* DATA FOR THIS TASK

# Cardiolipin Biosynthesis CL(16:0/16:1(9Z)/20:0/20:0) (SMP0098372, PW099395)

Organism: Drosophila melanogaster
Category: Metabolic

## Description
Cardiolipin (CL) is an important component of the inner mitochondrial membrane where it constitutes about 20% of the total lipid composition. It is essential for the optimal function of numerous enzymes that are involved in mitochondrial energy metabolism (Wikipedia). Cardiolipin biosynthesis occurs mainly in the mitochondria, but there also exists an alternative synthesis route for CDP-diacylglycerol that takes place in the endoplasmic reticulum. This second route may supplement this pathway. All membrane-localized enzymes are coloured dark green in the image. First, dihydroxyacetone phosphate (or glycerone phosphate) from glycolysis is used by the cytosolic enzyme glycerol-3-phosphate dehydrogenase [NAD(+)] to synthesize sn-glycerol 3-phosphate. Second, the mitochondrial outer membrane enzyme glycerol-3-phosphate acyltransferase esterifies an acyl-group to the sn-1 position of sn-glycerol 3-phosphate to form 1-acyl-sn-glycerol 3-phosphate (lysophosphatidic acid or LPA). Third, the enzyme 1-acyl-sn-glycerol-3-phosphate acyltransferase converts LPA into phosphatidic acid (PA or 1,2-diacyl-sn-glycerol 3-phosphate) by esterifying an acyl-group to the sn-2 position of the glycerol backbone. PA is then transferred to the inner mitochondrial membrane to continue cardiolipin synthesis. Fourth, magnesium-dependent phosphatidate cytidylyltransferase catalyzes the conversion of PA into CDP-diacylglycerol. Fifth, CDP-diacylglycerol--glycerol-3-phosphate 3-phosphatidyltransferase synthesizes phosphatidylglycerophosphate (PGP). Sixth, phosphatidylglycerophosphatase and protein-tyrosine phosphatase dephosphorylates PGP to form phosphatidylglycerol (PG). Last, cardiolipin synthase catalyzes the synthesis of cardiolipin by transferring a phosphatidyl group from a second CDP-diacylglycerol to PG. It requires a divalent metal cation cofactor.

## Steps
1. NADH + Dihydroxyacetone phosphate + Hydrogen Ion => NAD + Glycerol 3-phosphate; catalyst: Glycerol-3-phosphate dehydrogenase [NAD(+)], cytoplasmic (Gpdh)
2. Palmityl-CoA + Glycerol 3-phosphate => Coenzyme A + LPA(16:0/0:0); catalyst: BcDNA.GH07066 (mino)
3. LPA(16:0/0:0) + Palmitoleyl-CoA => Coenzyme A + PA(16:0/16:1(9Z)); catalyst: 1-acyl-sn-glycerol-3-phosphate acyltransferase (Agpat1)
4. Transport: PA(16:0/16:1(9Z)) [Mitochondrial Outer Membrane] => PA(16:0/16:1(9Z)) [Mitochondrial Inner Membrane]
5. Cytidine triphosphate + PA(16:0/16:1(9Z)) => CDP-DG(16:0/16:1(9Z)) + Pyrophosphate; catalyst: Phosphatidate cytidylyltransferase (CdsA-RA); EC 2.7.7.41
6. CDP-DG(16:0/16:1(9Z)) + Glycerol 3-phosphate => PGP(16:0/16:1(9Z)) + Cytidine monophosphate; catalyst: CDP-diacylglycerol--glycerol-3-phosphate 3-phosphatidyltransferase (PL D); EC 2.7.8.5
7. PGP(16:0/16:1(9Z)) + Water => PG(16:0/16:1(9Z)) + Phosphate; catalyst: Phosphatidylglycerophosphatase and protein-tyrosine phosphatase 1 (PTPMT1)
8. PG(16:0/16:1(9Z)) + CDP-DG(20:0/20:0) => Cytidine monophosphate + CL(16:0/16:1(9Z)/20:0/20:0); catalyst: Probable cardiolipin synthase (CMP-forming) (CLS)

## Linked pathways
Glycolysis via Dihydroxyacetone phosphate

## Proteins
Phosphatidate cytidylyltransferase (CdsA-RA, B6IDT4); BcDNA.GH07066 (mino, Q9Y137); 1-acyl-sn-glycerol-3-phosphate acyltransferase (Agpat1, Q9VYJ4); Glycerol-3-phosphate dehydrogenase [NAD(+)], cytoplasmic (Gpdh, Q9VML0); CDP-diacylglycerol--glycerol-3-phosphate 3-phosphatidyltransferase (PL D, Q9VE36); Phosphatidylglycerophosphatase and protein-tyrosine phosphatase 1 (PTPMT1, Q9VCI6); Probable cardiolipin synthase (CMP-forming) (CLS, Q9VBN4)

## Metabolites
CDP-DG(16:0/16:1(9Z)); CDP-DG(20:0/20:0); CL(16:0/16:1(9Z)/20:0/20:0); Coenzyme A; Cytidine monophosphate; Cytidine triphosphate; Dihydroxyacetone phosphate; Glycerol 3-phosphate; Hydrogen Ion; LPA(16:0/0:0); NAD; NADH; PA(16:0/16:1(9Z)); PG(16:0/16:1(9Z)); PGP(16:0/16:1(9Z)); Palmitoleyl-CoA; Palmityl-CoA; Phosphate; Pyrophosphate; Water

* EXERCISE AIM
Please reproduce exactly the lines in the listing above from the one containing "## Proteins" through the one containing "## Metabolites", both included, and nothing more.

* EXERCISE RESPONSE
## Proteins
Phosphatidate cytidylyltransferase (CdsA-RA, B6IDT4); BcDNA.GH07066 (mino, Q9Y137); 1-acyl-sn-glycerol-3-phosphate acyltransferase (Agpat1, Q9VYJ4); Glycerol-3-phosphate dehydrogenase [NAD(+)], cytoplasmic (Gpdh, Q9VML0); CDP-diacylglycerol--glycerol-3-phosphate 3-phosphatidyltransferase (PL D, Q9VE36); Phosphatidylglycerophosphatase and protein-tyrosine phosphatase 1 (PTPMT1, Q9VCI6); Probable cardiolipin synthase (CMP-forming) (CLS, Q9VBN4)

## Metabolites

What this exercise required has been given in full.